Task brief:
For the material below, return exactly the lines starting at the line containing "One subsystem of" and ending at the line containing "The model file", both ends included, and no others.

Input for this task:
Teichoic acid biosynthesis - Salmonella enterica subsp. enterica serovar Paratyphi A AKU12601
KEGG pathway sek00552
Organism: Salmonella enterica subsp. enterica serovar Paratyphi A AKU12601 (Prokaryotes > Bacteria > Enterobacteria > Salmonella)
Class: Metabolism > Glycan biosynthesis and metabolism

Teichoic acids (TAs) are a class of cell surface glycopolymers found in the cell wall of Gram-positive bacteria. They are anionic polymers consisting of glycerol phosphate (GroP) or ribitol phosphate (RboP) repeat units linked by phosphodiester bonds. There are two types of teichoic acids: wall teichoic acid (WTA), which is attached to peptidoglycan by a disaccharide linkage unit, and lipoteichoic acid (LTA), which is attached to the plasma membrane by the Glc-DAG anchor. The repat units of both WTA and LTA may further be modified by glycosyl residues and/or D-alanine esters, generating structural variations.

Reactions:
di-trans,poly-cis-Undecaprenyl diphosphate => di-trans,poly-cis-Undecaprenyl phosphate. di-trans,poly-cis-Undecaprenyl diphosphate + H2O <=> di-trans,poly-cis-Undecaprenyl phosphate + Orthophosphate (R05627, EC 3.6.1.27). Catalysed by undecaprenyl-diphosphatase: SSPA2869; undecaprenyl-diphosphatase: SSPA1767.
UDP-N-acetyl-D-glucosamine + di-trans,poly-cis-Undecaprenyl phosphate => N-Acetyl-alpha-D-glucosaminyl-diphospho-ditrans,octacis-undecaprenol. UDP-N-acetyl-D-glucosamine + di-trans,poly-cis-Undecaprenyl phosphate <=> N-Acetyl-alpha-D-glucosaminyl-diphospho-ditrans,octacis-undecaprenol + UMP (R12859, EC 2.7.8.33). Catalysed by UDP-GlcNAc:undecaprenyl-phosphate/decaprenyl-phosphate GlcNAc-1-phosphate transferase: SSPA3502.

...

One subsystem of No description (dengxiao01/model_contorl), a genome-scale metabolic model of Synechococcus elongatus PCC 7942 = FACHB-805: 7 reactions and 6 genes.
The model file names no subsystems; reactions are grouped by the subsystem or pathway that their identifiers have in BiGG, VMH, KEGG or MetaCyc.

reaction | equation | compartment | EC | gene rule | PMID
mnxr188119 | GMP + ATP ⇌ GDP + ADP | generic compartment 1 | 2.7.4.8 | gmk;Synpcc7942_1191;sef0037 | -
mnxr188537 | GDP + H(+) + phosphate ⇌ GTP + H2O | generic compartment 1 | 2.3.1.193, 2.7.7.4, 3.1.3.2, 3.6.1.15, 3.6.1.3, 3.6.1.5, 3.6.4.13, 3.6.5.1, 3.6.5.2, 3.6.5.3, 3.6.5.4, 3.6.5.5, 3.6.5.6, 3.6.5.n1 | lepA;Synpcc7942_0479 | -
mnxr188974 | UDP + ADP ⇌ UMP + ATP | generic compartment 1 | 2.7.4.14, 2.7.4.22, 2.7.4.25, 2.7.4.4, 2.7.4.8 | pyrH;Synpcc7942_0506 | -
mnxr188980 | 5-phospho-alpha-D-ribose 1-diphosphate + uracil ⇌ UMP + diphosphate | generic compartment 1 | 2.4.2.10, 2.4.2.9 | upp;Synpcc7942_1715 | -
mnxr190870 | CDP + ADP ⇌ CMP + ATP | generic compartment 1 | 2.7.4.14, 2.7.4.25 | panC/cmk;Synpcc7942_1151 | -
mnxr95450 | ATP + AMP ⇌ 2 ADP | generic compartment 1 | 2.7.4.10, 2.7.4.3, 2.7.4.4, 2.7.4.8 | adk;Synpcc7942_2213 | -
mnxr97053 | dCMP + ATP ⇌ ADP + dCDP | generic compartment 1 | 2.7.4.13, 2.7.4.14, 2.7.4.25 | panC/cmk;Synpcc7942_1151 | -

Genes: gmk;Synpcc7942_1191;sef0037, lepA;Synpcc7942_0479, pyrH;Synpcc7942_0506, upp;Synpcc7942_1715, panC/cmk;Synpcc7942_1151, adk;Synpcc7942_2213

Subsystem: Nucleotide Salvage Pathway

Exercise answer:
One subsystem of No description (dengxiao01/model_contorl), a genome-scale metabolic model of Synechococcus elongatus PCC 7942 = FACHB-805: 7 reactions and 6 genes.
The model file names no subsystems; reactions are grouped by the subsystem or pathway that their identifiers have in BiGG, VMH, KEGG or MetaCyc.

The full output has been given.